# Cysteine and methionine metabolism - Schizophyllum commune
KEGG pathway scm00270
Organism: Schizophyllum commune (Eukaryotes > Fungi > Basidiomycetes > Agaricomycetes)
Class: Metabolism > Amino acid metabolism

Methionine degradation (module M00035, complete in this genome)
1) L-Methionine => S-Adenosyl-L-methionine. Orthophosphate + Diphosphate + S-Adenosyl-L-methionine <=> ATP + L-Methionine + H2O (R00177, EC 2.5.1.6). Catalysed by S-adenosylmethionine synthetase: SCHCODRAFT_02605455 (SCHCO_02605455), SCHCODRAFT_02641114 (SCHCO_02641114).
2) S-Adenosyl-L-methionine => S-Adenosyl-L-homocysteine. S-Adenosyl-L-methionine + DNA cytosine <=> S-Adenosyl-L-homocysteine + 5-Methylcytosine in DNA (R04858, EC 2.1.1.37). Catalysed by DNA (cytosine-5)-methyltransferase 1: SCHCODRAFT_02613388 (SCHCO_02613388), SCHCODRAFT_02683318 (SCHCO_02683318).
3) S-Adenosyl-L-homocysteine => L-Homocysteine. S-Adenosyl-L-homocysteine + H2O <=> Adenosine + L-Homocysteine (R00192, EC 3.13.2.1). Catalysed by adenosylhomocysteinase: SCHCODRAFT_02637088 (SCHCO_02637088).
4) L-Serine + L-Homocysteine => L-Cystathionine. L-Serine + L-Homocysteine <=> L-Cystathionine + H2O (R01290, EC 4.2.1.22). Catalysed by cystathionine beta-synthase: SCHCODRAFT_02619352 (SCHCO_02619352).

Methionine biosynthesis, aspartate => homoserine => methionine (module M00017, partly present)
1) L-Aspartate => 4-Phospho-L-aspartate. ATP + L-Aspartate <=> ADP + 4-Phospho-L-aspartate (R00480, EC 2.7.2.4). Catalysed by aspartate kinase: SCHCODRAFT_01215796 (SCHCO_01215796).
2) 4-Phospho-L-aspartate => L-Aspartate 4-semialdehyde. L-Aspartate 4-semialdehyde + Orthophosphate + NADP+ <=> 4-Phospho-L-aspartate + NADPH + H+ (R02291, EC 1.2.1.11). Catalysed by aspartate-semialdehyde dehydrogenase: SCHCODRAFT_02620861 (SCHCO_02620861).
3) L-Aspartate 4-semialdehyde <=> L-Homoserine. L-Homoserine + NAD+ <=> L-Aspartate 4-semialdehyde + NADH + H+ (R01773, EC 1.1.1.3). Catalysed by homoserine dehydrogenase: SCHCODRAFT_02640553 (SCHCO_02640553). Alternatively: L-Homoserine + NADP+ <=> L-Aspartate 4-semialdehyde + NADPH + H+ (R01775, EC 1.1.1.3). Catalysed by homoserine dehydrogenase: SCHCODRAFT_02640553.
4) L-Homoserine <=> O-Succinyl-L-homoserine. Succinyl-CoA + L-Homoserine <=> CoA + O-Succinyl-L-homoserine (R01777, EC 2.3.1.46). Catalysed by homoserine O-acetyltransferase/O-succinyltransferase: SCHCODRAFT_02622222 (SCHCO_02622222).
5) O-Succinyl-L-homoserine => L-Cystathionine. O-Succinyl-L-homoserine + L-Cysteine <=> L-Cystathionine + Succinate (R03260, EC 2.5.1.48). Catalysed by cystathionine gamma-synthase: SCHCODRAFT_02590818 (SCHCO_02590818), SCHCODRAFT_02622795 (SCHCO_02622795).
6) From the product of step 3: L-Homoserine => O-Phospho-L-homoserine. ATP + L-Homoserine <=> ADP + O-Phospho-L-homoserine (R01771, EC 2.7.1.39). Catalysed by homoserine kinase: SCHCODRAFT_02609653 (SCHCO_02609653).
7) O-Phospho-L-homoserine => L-Cystathionine. Reaction R13363. No gene of this genome is placed on this step.
8) L-Cystathionine => L-Homocysteine. Reaction R01286. No gene of this genome is placed on this step.
9) L-Homocysteine => L-Methionine. 5-Methyltetrahydropteroyltri-L-glutamate + L-Homocysteine <=> Tetrahydropteroyltri-L-glutamate + L-Methionine (R04405, EC 2.1.1.14). Catalysed by 5-methyltetrahydropteroyltriglutamate--homocysteine methyltransferase: SCHCODRAFT_02621840 (SCHCO_02621840).

Further reactions
* S-Adenosyl-L-methionine => S-Adenosylmethioninamine. S-Adenosyl-L-methionine + H+ <=> S-Adenosylmethioninamine + CO2 (R00178, EC 4.1.1.50). Catalysed by S-adenosylmethionine decarboxylase: SCHCODRAFT_02750544 (SCHCO_02750544).
* S-Adenosylmethioninamine => 5'-Methylthioadenosine. S-Adenosylmethioninamine + Putrescine <=> 5'-Methylthioadenosine + Spermidine (R01920, EC 2.5.1.16). Catalysed by spermidine synthase / saccharopine dehydrogenase (NADP+, L-glutamate-forming): SCHCODRAFT_02542524 (SCHCO_02542524), SCHCODRAFT_02628453 (SCHCO_02628453).
* 5'-Methylthioadenosine => S-Methyl-5-thio-D-ribose 1-phosphate. 5'-Methylthioadenosine + Orthophosphate <=> Adenine + S-Methyl-5-thio-D-ribose 1-phosphate (R01402, EC 2.4.2.28). Catalysed by 5'-methylthioadenosine phosphorylase: SCHCODRAFT_02631693 (SCHCO_02631693).
* 1,2-Dihydroxy-5-(methylthio)pent-1-en-3-one => 4-Methylthio-2-oxobutanoic acid. 1,2-Dihydroxy-5-(methylthio)pent-1-en-3-one + Oxygen <=> 4-Methylthio-2-oxobutanoic acid + Formate (R07364, EC 1.13.11.54). Catalysed by 1,2-dihydroxy-3-keto-5-methylthiopentene dioxygenase: SCHCODRAFT_02630459 (SCHCO_02630459).
* L-Cystathionine <=> L-Cysteine. L-Cystathionine + H2O <=> L-Cysteine + Ammonia + 2-Oxobutanoate (R01001, EC 4.4.1.1). Catalysed by cystathionine gamma-lyase: SCHCODRAFT_02631994 (SCHCO_02631994).
* O-Acetyl-L-serine + Hydrogen sulfide => L-Cysteine. O-Acetyl-L-serine + Hydrogen sulfide <=> L-Cysteine + Acetate (R00897, EC 2.5.1.47). Catalysed by cysteine synthase: SCHCODRAFT_02632888 (SCHCO_02632888), SCHCODRAFT_02738874 (SCHCO_02738874); O-acetylhomoserine/O-acetylserine sulfhydrylase: SCHCODRAFT_02614313 (SCHCO_02614313).
* 1,2-Dihydroxy-5-(methylthio)pent-1-en-3-one => 3-(Methylthio)propanoate. 1,2-Dihydroxy-5-(methylthio)pent-1-en-3-one + Oxygen <=> 3-(Methylthio)propanoate + Formate + CO (R07363, EC 1.13.11.53). Catalysed by 1,2-dihydroxy-3-keto-5-methylthiopentene dioxygenase: SCHCODRAFT_02630459.
* L-Homocysteine => L-Methionine. S-Methyl-L-methionine + L-Homocysteine <=> 2 L-Methionine (R11063, EC 2.1.1.10). Catalysed by homocysteine S-methyltransferase: SCHCODRAFT_02362140 (SCHCO_02362140).
* L-Homoserine => O-Acetyl-L-homoserine. Acetyl-CoA + L-Homoserine <=> CoA + O-Acetyl-L-homoserine (R01776, EC 2.3.1.31). Catalysed by homoserine O-acetyltransferase/O-succinyltransferase: SCHCODRAFT_02622222.
* O-Acetyl-L-homoserine => L-Homocysteine. O-Acetyl-L-homoserine + Thiosulfate + Thioredoxin + H+ <=> L-Homocysteine + Sulfite + Thioredoxin disulfide + Acetate (R02026). Catalysed by cystathionine gamma-synthase: SCHCODRAFT_02590818, SCHCODRAFT_02622795.
* O-Acetyl-L-homoserine => L-Cystathionine. O-Acetyl-L-homoserine + L-Cysteine <=> L-Cystathionine + Acetate (R03217, EC 2.5.1.48). Catalysed by cystathionine gamma-synthase: SCHCODRAFT_02590818, SCHCODRAFT_02622795.
* O-Succinyl-L-homoserine => 2-Oxobutanoate. O-Succinyl-L-homoserine + H2O <=> 2-Oxobutanoate + Succinate + Ammonia (R00999, EC 2.5.1.48). Catalysed by cystathionine gamma-synthase: SCHCODRAFT_02590818, SCHCODRAFT_02622795.
* 2-Oxobutanoate <=> (S)-2-Aminobutanoate. (S)-2-Aminobutanoate + 2-Oxoglutarate <=> 2-Oxobutanoate + L-Glutamate (R10991, EC 2.6.1.42). Catalysed by branched-chain amino acid aminotransferase: SCHCODRAFT_02612826 (SCHCO_02612826), SCHCODRAFT_02636283 (SCHCO_02636283), SCHCODRAFT_02673722 (SCHCO_02673722), SCHCODRAFT_02673723 (SCHCO_02673723).
* (S)-2-Aminobutanoate => gamma-L-Glutamyl-L-2-aminobutyrate. ATP + L-Glutamate + (S)-2-Aminobutanoate <=> ADP + Orthophosphate + gamma-L-Glutamyl-L-2-aminobutyrate (R10993, EC 6.3.2.2). Catalysed by glutamate---cysteine ligase catalytic subunit: SCHCODRAFT_02632126 (SCHCO_02632126).
* gamma-L-Glutamyl-L-2-aminobutyrate => Ophthalmate. ATP + gamma-L-Glutamyl-L-2-aminobutyrate + Glycine <=> ADP + Orthophosphate + Ophthalmate (R10994, EC 6.3.2.3). Catalysed by glutathione synthase: SCHCODRAFT_02614194 (SCHCO_02614194).
* O-Succinyl-L-homoserine => L-Homocysteine. O-Succinyl-L-homoserine + Hydrogen sulfide <=> L-Homocysteine + Succinate (R01288, EC 2.5.1.48). Catalysed by cystathionine gamma-synthase: SCHCODRAFT_02590818, SCHCODRAFT_02622795.
* L-Cysteine <=> Pyruvate. L-Cysteine + H2O <=> Hydrogen sulfide + Pyruvate + Ammonia (R00782, EC 4.4.1.1). Catalysed by cystathionine gamma-lyase: SCHCODRAFT_02631994.
* 3-Sulfino-L-alanine => 3-Sulfinylpyruvate. 3-Sulfino-L-alanine + 2-Oxoglutarate <=> 3-Sulfinylpyruvate + L-Glutamate (R02619, EC 2.6.1.1). Catalysed by aspartate aminotransferase, cytoplasmic: SCHCODRAFT_02606113 (SCHCO_02606113); aspartate aminotransferase, mitochondrial: SCHCODRAFT_02611066 (SCHCO_02611066).
* Mercaptopyruvate => Pyruvate. Mercaptopyruvate + Thioredoxin <=> Hydrogen sulfide + Pyruvate + Thioredoxin disulfide (R03105, EC 2.8.1.2). Catalysed by thiosulfate/3-mercaptopyruvate sulfurtransferase: SCHCODRAFT_02612762 (SCHCO_02612762).
* L-Cysteine <=> Mercaptopyruvate. L-Cysteine + 2-Oxoglutarate <=> Mercaptopyruvate + Glutamate (R00896, EC 2.6.1.1). Catalysed by aspartate aminotransferase, cytoplasmic: SCHCODRAFT_02606113; aspartate aminotransferase, mitochondrial: SCHCODRAFT_02611066.
* L-Cysteate <=> 3-Sulfopyruvate. L-Cysteate + 2-Oxoglutarate <=> 3-Sulfopyruvate + L-Glutamate (R02433, EC 2.6.1.1). Catalysed by aspartate aminotransferase, cytoplasmic: SCHCODRAFT_02606113; aspartate aminotransferase, mitochondrial: SCHCODRAFT_02611066.
* L-Cystine => Thiocysteine. L-Cystine + H2O <=> Pyruvate + Ammonia + Thiocysteine (R02408, EC 4.4.1.1). Catalysed by cystathionine gamma-lyase: SCHCODRAFT_02631994.
* L-Serine => Dehydroalanine. L-Serine <=> Dehydroalanine + H2O (R00590, EC 4.3.1.17). Catalysed by L-serine/L-threonine ammonia-lyase: SCHCODRAFT_02606680 (SCHCO_02606680).
* O-Phospho-L-serine <=> 3-Phosphonooxypyruvate. O-Phospho-L-serine + 2-Oxoglutarate <=> 3-Phosphonooxypyruvate + L-Glutamate (R04173, EC 2.6.1.52). Catalysed by phosphoserine aminotransferase: SCHCODRAFT_02606275 (SCHCO_02606275).
* 3-Phosphonooxypyruvate <=> 3-Phospho-D-glycerate. 3-Phospho-D-glycerate + NAD+ <=> 3-Phosphonooxypyruvate + NADH + H+ (R01513, EC 1.1.1.95). Catalysed by D-3-phosphoglycerate dehydrogenase / 2-oxoglutarate reductase: SCHCODRAFT_02488410 (SCHCO_02488410).
* O-Phospho-L-serine => L-Cysteine. O-Phospho-L-serine + Hydrogen sulfide <=> L-Cysteine + Orthophosphate (R07274, EC 2.5.1.47). Catalysed by cysteine synthase: SCHCODRAFT_02632888, SCHCODRAFT_02738874.
* 1-Aminocyclopropane-1-carboxylate => 2-Oxobutanoate. 1-Aminocyclopropane-1-carboxylate + H2O <=> 2-Oxobutanoate + Ammonia (R00997, EC 3.5.99.7). Catalysed by 1-aminocyclopropane-1-carboxylate deaminase: SCHCODRAFT_02637136 (SCHCO_02637136), SCHCODRAFT_02663997 (SCHCO_02663997).
* L-Methionine S-oxide => L-Methionine. L-Methionine + Thioredoxin disulfide + H2O <=> L-Methionine S-oxide + Thioredoxin (R02025, EC 1.8.4.14). Catalysed by L-methionine (R)-S-oxide reductase: SCHCODRAFT_02670198 (SCHCO_02670198).
* (2R)-3-Sulfolactate <=> 3-Sulfopyruvate. (2R)-3-Sulfolactate + NAD+ <=> 3-Sulfopyruvate + NADH + H+ (R07136, EC 1.1.1.37). Catalysed by malate dehydrogenase: SCHCODRAFT_02638923 (SCHCO_02638923), SCHCODRAFT_02645782 (SCHCO_02645782).

Other genes on the map
* SCHCODRAFT_02482695 (SCHCO_02482695): PLP-dependent transferase [K00838; EC 2.6.1.57, 2.6.1.39, 2.6.1.27, 2.6.1.5]
* SCHCODRAFT_02623001 (SCHCO_02623001): PLP-dependent transferase [K00838; EC 2.6.1.57, 2.6.1.39, 2.6.1.27, 2.6.1.5]
* SCHCODRAFT_02626718 (SCHCO_02626718): PLP-dependent transferase [K00838; EC 2.6.1.57, 2.6.1.39, 2.6.1.27, 2.6.1.5]
* SCHCODRAFT_02681983 (SCHCO_02681983): PLP-dependent transferase [K00838; EC 2.6.1.57, 2.6.1.39, 2.6.1.27, 2.6.1.5]

Modules complete in this genome
* Methionine degradation (M00035)
* Cysteine biosynthesis, homocysteine + serine => cysteine (M00338)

==============================

From the data above, reproduce word for word the lines running from the line with "phosphorylase: SCHCODRAFT_02631693 (SCHCO_02631693)." to the line with "gamma-lyase: SCHCODRAFT_02631994 (SCHCO_02631994).", ends included.

* 5'-Methylthioadenosine => S-Methyl-5-thio-D-ribose 1-phosphate. 5'-Methylthioadenosine + Orthophosphate <=> Adenine + S-Methyl-5-thio-D-ribose 1-phosphate (R01402, EC 2.4.2.28). Catalysed by 5'-methylthioadenosine phosphorylase: SCHCODRAFT_02631693 (SCHCO_02631693).
* 1,2-Dihydroxy-5-(methylthio)pent-1-en-3-one => 4-Methylthio-2-oxobutanoic acid. 1,2-Dihydroxy-5-(methylthio)pent-1-en-3-one + Oxygen <=> 4-Methylthio-2-oxobutanoic acid + Formate (R07364, EC 1.13.11.54). Catalysed by 1,2-dihydroxy-3-keto-5-methylthiopentene dioxygenase: SCHCODRAFT_02630459 (SCHCO_02630459).
* L-Cystathionine <=> L-Cysteine. L-Cystathionine + H2O <=> L-Cysteine + Ammonia + 2-Oxobutanoate (R01001, EC 4.4.1.1). Catalysed by cystathionine gamma-lyase: SCHCODRAFT_02631994 (SCHCO_02631994).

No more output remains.